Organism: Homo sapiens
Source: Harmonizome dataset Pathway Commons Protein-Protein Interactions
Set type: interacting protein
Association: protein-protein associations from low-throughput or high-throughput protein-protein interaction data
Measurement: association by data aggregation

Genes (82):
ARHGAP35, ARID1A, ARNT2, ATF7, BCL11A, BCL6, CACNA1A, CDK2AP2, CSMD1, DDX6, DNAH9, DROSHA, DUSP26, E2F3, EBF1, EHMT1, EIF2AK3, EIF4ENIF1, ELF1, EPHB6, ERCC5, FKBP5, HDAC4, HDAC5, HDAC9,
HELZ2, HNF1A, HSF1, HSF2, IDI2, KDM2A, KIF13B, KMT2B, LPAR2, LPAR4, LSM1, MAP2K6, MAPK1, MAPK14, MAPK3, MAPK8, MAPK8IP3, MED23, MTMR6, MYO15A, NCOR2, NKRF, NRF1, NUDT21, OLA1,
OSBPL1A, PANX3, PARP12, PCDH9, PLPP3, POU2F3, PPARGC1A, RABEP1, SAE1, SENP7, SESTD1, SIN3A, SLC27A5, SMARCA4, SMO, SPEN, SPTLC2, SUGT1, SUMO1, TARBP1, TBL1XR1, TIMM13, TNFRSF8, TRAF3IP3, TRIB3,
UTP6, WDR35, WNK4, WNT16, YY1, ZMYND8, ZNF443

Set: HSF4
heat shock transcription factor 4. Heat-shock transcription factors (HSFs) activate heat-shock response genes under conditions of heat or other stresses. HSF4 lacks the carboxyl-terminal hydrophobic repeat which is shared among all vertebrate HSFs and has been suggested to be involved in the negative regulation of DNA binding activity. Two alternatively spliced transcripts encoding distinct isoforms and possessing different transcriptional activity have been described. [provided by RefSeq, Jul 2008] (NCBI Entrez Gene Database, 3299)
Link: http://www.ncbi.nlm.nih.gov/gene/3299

○ ○ ○ ○ ○

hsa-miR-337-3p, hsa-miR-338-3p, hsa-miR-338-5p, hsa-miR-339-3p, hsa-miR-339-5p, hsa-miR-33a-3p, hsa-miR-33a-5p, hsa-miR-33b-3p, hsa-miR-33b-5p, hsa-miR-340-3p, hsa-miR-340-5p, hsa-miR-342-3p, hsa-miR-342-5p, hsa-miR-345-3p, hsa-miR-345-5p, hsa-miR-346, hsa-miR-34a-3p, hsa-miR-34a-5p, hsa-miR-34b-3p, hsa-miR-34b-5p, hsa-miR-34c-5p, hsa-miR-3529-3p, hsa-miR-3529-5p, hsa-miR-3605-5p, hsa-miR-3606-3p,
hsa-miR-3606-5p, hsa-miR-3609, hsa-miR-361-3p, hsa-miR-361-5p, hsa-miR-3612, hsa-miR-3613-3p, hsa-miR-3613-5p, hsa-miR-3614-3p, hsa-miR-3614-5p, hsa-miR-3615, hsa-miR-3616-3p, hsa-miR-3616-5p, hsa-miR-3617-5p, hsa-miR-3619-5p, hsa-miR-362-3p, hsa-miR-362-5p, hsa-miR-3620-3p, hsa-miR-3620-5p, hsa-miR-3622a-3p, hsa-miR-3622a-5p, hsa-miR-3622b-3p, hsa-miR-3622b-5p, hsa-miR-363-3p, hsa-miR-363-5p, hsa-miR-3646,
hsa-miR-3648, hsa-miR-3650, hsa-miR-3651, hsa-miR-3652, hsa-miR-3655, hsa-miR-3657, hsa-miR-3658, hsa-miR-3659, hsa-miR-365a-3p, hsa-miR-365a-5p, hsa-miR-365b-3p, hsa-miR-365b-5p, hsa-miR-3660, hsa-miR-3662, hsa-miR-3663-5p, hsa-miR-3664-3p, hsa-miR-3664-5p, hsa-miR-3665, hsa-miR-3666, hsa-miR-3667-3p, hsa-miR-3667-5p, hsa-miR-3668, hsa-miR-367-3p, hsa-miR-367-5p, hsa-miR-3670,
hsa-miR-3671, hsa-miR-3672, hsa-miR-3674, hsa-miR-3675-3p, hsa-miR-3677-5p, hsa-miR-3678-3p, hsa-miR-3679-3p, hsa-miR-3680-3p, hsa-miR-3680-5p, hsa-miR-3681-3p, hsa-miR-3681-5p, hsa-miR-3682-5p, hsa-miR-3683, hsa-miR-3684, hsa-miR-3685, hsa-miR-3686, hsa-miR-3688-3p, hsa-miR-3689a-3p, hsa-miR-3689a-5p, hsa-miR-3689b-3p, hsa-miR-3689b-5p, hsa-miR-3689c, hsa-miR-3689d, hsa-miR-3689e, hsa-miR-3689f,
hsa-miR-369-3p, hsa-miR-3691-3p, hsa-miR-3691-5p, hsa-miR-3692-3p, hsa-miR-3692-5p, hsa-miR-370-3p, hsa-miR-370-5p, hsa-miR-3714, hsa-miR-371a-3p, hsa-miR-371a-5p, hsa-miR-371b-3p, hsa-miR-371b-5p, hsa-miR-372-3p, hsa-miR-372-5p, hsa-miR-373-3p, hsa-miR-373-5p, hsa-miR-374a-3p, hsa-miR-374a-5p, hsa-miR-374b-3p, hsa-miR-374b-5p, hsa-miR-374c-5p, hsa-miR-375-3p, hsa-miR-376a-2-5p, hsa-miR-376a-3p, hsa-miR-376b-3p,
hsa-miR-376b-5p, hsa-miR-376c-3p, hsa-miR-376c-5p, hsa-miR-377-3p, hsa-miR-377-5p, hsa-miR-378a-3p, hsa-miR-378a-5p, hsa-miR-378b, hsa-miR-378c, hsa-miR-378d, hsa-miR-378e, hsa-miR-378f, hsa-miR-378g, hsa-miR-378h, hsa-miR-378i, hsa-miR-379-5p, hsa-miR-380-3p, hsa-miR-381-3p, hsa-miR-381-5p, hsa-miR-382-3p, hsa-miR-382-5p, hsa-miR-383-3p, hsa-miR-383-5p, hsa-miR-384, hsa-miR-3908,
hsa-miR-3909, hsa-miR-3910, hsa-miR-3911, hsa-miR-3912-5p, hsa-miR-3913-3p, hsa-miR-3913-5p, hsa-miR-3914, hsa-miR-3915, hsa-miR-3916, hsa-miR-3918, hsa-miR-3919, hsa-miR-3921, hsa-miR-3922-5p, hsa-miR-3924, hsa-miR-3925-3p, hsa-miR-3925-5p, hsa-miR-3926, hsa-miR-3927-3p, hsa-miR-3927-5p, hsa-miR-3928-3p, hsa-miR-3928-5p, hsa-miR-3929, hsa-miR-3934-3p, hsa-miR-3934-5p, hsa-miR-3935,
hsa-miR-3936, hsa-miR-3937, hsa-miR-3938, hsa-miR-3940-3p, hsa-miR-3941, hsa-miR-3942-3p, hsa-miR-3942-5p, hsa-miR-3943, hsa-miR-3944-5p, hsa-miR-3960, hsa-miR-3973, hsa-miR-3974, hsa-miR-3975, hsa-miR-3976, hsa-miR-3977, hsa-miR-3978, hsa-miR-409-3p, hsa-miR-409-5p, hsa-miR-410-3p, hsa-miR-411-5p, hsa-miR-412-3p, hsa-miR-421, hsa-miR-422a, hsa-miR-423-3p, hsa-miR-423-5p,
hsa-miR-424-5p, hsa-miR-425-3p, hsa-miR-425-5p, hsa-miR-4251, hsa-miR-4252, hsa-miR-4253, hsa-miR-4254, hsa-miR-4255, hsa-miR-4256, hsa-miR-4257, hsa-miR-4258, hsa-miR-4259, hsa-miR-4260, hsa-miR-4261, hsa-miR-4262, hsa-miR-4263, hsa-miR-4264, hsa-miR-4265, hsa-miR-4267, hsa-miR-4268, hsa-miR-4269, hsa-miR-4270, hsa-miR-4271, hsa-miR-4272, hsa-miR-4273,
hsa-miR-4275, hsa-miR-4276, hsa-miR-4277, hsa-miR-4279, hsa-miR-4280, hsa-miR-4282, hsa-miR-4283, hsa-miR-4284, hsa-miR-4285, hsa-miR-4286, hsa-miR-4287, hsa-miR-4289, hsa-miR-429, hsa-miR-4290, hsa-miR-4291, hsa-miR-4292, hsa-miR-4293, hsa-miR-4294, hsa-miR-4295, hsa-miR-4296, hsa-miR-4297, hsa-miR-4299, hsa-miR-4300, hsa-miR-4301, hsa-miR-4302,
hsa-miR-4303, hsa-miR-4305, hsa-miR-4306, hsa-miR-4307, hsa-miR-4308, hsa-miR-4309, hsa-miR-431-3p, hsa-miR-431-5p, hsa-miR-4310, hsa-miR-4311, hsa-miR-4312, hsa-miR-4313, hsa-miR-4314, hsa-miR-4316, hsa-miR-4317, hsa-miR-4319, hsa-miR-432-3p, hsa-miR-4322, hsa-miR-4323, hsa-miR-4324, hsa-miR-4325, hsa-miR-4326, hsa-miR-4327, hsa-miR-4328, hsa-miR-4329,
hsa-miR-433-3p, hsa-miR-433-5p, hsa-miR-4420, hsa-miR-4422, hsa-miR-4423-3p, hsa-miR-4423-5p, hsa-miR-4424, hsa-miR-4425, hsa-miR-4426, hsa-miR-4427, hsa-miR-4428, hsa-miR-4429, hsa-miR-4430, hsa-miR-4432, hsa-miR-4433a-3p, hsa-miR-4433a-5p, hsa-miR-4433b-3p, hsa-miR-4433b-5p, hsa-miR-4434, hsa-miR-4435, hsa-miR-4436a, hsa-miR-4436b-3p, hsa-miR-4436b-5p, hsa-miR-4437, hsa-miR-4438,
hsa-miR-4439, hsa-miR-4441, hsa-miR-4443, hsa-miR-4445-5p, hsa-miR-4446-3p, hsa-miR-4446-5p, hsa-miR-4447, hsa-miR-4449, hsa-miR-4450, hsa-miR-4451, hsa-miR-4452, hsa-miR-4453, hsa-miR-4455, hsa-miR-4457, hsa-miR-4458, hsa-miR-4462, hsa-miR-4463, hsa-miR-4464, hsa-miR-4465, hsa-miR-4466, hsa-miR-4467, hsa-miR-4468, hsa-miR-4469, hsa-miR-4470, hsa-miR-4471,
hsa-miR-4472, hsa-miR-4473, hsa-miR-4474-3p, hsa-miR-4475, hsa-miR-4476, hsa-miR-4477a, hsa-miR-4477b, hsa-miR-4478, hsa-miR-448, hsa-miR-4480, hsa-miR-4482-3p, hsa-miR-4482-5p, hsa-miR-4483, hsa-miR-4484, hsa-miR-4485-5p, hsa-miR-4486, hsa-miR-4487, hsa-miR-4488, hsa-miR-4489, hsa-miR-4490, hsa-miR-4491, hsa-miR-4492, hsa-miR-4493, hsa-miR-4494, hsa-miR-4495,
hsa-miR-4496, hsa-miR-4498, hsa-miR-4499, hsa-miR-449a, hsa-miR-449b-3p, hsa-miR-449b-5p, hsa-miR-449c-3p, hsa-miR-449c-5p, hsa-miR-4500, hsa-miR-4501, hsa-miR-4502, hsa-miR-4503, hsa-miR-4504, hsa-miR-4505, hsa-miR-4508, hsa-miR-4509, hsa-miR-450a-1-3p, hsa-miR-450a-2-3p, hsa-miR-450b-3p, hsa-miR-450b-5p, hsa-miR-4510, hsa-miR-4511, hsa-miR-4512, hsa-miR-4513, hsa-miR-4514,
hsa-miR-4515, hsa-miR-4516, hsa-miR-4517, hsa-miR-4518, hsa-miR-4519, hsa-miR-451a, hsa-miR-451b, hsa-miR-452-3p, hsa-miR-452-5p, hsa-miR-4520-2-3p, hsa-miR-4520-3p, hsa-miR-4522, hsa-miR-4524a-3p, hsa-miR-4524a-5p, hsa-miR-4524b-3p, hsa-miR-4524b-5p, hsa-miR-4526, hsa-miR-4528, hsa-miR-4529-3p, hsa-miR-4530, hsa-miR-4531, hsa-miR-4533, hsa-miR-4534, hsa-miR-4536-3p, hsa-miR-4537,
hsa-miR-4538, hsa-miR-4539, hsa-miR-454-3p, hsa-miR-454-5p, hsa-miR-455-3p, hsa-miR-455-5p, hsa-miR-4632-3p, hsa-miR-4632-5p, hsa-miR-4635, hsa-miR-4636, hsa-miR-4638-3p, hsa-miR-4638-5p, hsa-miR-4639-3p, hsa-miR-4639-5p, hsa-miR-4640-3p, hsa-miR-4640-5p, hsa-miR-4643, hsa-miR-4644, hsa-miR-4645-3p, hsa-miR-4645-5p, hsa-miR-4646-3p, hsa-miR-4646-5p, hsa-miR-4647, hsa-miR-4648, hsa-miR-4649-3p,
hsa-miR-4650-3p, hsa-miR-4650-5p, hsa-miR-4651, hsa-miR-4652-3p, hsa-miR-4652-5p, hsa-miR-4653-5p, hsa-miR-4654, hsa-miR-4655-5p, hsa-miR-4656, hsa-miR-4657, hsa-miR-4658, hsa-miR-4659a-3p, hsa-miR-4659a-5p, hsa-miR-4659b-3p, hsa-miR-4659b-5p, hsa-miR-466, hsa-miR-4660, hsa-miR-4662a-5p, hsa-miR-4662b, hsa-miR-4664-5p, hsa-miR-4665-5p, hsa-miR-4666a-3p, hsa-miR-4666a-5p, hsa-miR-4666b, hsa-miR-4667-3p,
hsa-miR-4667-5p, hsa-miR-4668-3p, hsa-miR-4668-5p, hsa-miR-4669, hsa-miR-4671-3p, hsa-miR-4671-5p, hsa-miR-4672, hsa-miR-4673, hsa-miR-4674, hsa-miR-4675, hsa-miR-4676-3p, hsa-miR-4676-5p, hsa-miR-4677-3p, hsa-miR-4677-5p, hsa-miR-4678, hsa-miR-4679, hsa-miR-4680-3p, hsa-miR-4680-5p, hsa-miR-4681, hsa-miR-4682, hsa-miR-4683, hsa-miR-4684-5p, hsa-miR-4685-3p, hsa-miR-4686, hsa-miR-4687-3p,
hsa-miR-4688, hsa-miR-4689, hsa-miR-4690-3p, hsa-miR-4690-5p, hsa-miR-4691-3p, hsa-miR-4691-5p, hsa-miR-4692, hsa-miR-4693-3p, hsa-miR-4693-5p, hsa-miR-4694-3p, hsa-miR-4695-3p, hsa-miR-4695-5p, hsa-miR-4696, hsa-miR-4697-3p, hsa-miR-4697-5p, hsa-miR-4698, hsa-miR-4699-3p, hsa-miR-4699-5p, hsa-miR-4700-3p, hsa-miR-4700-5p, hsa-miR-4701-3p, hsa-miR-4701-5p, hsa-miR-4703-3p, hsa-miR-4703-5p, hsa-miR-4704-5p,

○ ○ ○ ○ ○

Requirement: Go through the material above and output exactly the lines from the one containing "UTP6, WDR35, WNK4, WNT16, YY1, ZMYND8, ZNF443" through the one containing "Link: http://www.ncbi.nlm.nih.gov/gene/3299".

Answer box:
UTP6, WDR35, WNK4, WNT16, YY1, ZMYND8, ZNF443

Set: HSF4
heat shock transcription factor 4. Heat-shock transcription factors (HSFs) activate heat-shock response genes under conditions of heat or other stresses. HSF4 lacks the carboxyl-terminal hydrophobic repeat which is shared among all vertebrate HSFs and has been suggested to be involved in the negative regulation of DNA binding activity. Two alternatively spliced transcripts encoding distinct isoforms and possessing different transcriptional activity have been described. [provided by RefSeq, Jul 2008] (NCBI Entrez Gene Database, 3299)
Link: http://www.ncbi.nlm.nih.gov/gene/3299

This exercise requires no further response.